• _TASK BRIEF_
Give back, word for word, the lines in the listing below from the one holding "Genes: B3GALT5" down to the one holding "glucosylceramide pool +", both ends included.
─── RECORDS PROVIDED
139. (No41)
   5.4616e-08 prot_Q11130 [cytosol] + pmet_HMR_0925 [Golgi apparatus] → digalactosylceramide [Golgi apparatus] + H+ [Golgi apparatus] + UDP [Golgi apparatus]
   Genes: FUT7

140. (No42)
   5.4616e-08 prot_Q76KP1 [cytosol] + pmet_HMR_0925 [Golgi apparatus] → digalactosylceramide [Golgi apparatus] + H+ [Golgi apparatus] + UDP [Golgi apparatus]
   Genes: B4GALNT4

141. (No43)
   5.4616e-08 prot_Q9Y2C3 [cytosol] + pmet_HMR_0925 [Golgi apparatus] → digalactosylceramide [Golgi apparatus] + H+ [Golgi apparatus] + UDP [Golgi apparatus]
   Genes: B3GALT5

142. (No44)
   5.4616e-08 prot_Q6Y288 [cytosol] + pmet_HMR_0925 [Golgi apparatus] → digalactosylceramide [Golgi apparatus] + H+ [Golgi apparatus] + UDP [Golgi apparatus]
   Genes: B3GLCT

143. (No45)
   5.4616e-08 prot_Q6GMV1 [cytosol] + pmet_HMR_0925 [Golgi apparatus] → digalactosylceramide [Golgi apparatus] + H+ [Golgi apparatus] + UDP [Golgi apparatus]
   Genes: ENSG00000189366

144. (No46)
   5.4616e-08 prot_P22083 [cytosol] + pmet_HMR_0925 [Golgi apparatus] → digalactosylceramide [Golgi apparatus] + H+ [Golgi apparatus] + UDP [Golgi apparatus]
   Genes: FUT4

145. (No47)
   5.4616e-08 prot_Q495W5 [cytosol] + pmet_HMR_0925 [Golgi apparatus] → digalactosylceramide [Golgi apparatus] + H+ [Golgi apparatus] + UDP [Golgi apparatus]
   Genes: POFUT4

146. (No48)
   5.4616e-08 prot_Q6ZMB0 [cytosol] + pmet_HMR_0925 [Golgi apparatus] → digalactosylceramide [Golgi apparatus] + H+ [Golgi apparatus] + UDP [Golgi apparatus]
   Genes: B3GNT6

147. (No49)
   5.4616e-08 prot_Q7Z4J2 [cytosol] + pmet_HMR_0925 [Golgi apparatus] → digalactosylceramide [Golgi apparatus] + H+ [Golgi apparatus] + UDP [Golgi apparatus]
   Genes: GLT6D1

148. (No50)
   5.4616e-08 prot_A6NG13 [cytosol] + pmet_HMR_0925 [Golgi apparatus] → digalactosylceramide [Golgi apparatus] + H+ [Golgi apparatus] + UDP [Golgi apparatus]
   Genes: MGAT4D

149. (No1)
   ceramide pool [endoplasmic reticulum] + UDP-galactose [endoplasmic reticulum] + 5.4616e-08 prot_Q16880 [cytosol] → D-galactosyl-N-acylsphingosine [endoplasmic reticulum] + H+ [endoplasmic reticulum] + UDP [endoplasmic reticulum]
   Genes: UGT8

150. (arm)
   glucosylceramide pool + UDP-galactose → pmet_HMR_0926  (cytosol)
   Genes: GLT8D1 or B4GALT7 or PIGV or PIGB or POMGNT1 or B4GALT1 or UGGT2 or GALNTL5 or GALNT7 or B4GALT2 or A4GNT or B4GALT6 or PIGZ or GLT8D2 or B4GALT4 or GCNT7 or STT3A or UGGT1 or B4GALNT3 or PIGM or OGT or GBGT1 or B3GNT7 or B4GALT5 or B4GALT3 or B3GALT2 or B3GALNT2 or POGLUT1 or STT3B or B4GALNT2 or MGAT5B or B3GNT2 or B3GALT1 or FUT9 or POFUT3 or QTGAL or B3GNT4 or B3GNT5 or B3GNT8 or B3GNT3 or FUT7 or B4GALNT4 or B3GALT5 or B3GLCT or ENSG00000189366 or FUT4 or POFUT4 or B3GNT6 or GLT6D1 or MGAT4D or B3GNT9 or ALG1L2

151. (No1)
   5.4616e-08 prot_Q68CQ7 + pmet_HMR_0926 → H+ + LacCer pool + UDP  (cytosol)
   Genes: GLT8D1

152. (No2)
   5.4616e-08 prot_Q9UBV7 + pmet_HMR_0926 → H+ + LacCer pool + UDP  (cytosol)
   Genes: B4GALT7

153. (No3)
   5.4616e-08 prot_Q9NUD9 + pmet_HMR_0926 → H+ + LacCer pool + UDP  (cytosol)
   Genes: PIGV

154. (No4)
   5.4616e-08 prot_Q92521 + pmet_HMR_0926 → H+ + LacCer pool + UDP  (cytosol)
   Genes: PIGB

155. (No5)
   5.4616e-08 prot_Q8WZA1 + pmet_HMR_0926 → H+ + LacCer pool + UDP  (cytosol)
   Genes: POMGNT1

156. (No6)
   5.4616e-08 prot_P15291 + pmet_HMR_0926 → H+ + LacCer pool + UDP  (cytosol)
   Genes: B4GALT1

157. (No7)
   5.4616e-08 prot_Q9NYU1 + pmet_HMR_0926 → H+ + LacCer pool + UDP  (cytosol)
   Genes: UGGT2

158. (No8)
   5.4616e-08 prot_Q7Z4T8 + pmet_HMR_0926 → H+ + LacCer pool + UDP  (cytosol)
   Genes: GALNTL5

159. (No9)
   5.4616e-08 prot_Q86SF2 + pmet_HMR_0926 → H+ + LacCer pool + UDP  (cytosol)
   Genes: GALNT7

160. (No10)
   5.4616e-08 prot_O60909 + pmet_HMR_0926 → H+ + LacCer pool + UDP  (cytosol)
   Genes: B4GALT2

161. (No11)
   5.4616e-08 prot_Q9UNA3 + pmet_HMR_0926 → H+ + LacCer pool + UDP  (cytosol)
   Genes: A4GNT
──────
─── RECORDS PROVIDED
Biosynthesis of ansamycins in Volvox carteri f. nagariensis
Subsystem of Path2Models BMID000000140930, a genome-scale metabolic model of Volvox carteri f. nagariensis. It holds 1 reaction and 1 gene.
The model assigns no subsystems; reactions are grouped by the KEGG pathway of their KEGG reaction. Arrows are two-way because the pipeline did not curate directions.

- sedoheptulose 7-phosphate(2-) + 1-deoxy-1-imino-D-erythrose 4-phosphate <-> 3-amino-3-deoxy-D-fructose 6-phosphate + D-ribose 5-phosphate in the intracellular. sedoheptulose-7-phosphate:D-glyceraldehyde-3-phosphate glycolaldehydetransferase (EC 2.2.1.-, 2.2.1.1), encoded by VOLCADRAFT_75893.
──────
─── RECORDS PROVIDED
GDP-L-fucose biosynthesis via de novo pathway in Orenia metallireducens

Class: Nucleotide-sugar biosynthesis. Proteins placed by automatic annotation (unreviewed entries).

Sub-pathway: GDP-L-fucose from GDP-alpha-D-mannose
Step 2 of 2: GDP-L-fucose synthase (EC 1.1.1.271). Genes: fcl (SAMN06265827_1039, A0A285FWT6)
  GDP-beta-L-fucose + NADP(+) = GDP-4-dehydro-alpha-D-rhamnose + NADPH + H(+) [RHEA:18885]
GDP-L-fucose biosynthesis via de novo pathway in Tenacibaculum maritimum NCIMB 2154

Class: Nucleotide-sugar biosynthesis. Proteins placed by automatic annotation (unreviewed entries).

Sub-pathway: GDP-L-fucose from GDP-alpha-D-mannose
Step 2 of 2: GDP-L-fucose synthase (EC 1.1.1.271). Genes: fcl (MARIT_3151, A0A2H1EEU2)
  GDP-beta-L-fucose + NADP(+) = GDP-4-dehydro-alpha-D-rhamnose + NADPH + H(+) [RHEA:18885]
──────
• _SOLVED EXERCISE_
   Genes: B3GALT5

142. (No44)
   5.4616e-08 prot_Q6Y288 [cytosol] + pmet_HMR_0925 [Golgi apparatus] → digalactosylceramide [Golgi apparatus] + H+ [Golgi apparatus] + UDP [Golgi apparatus]
   Genes: B3GLCT

143. (No45)
   5.4616e-08 prot_Q6GMV1 [cytosol] + pmet_HMR_0925 [Golgi apparatus] → digalactosylceramide [Golgi apparatus] + H+ [Golgi apparatus] + UDP [Golgi apparatus]
   Genes: ENSG00000189366

144. (No46)
   5.4616e-08 prot_P22083 [cytosol] + pmet_HMR_0925 [Golgi apparatus] → digalactosylceramide [Golgi apparatus] + H+ [Golgi apparatus] + UDP [Golgi apparatus]
   Genes: FUT4

145. (No47)
   5.4616e-08 prot_Q495W5 [cytosol] + pmet_HMR_0925 [Golgi apparatus] → digalactosylceramide [Golgi apparatus] + H+ [Golgi apparatus] + UDP [Golgi apparatus]
   Genes: POFUT4

146. (No48)
   5.4616e-08 prot_Q6ZMB0 [cytosol] + pmet_HMR_0925 [Golgi apparatus] → digalactosylceramide [Golgi apparatus] + H+ [Golgi apparatus] + UDP [Golgi apparatus]
   Genes: B3GNT6

147. (No49)
   5.4616e-08 prot_Q7Z4J2 [cytosol] + pmet_HMR_0925 [Golgi apparatus] → digalactosylceramide [Golgi apparatus] + H+ [Golgi apparatus] + UDP [Golgi apparatus]
   Genes: GLT6D1

148. (No50)
   5.4616e-08 prot_A6NG13 [cytosol] + pmet_HMR_0925 [Golgi apparatus] → digalactosylceramide [Golgi apparatus] + H+ [Golgi apparatus] + UDP [Golgi apparatus]
   Genes: MGAT4D

149. (No1)
   ceramide pool [endoplasmic reticulum] + UDP-galactose [endoplasmic reticulum] + 5.4616e-08 prot_Q16880 [cytosol] → D-galactosyl-N-acylsphingosine [endoplasmic reticulum] + H+ [endoplasmic reticulum] + UDP [endoplasmic reticulum]
   Genes: UGT8

150. (arm)
   glucosylceramide pool + UDP-galactose → pmet_HMR_0926  (cytosol)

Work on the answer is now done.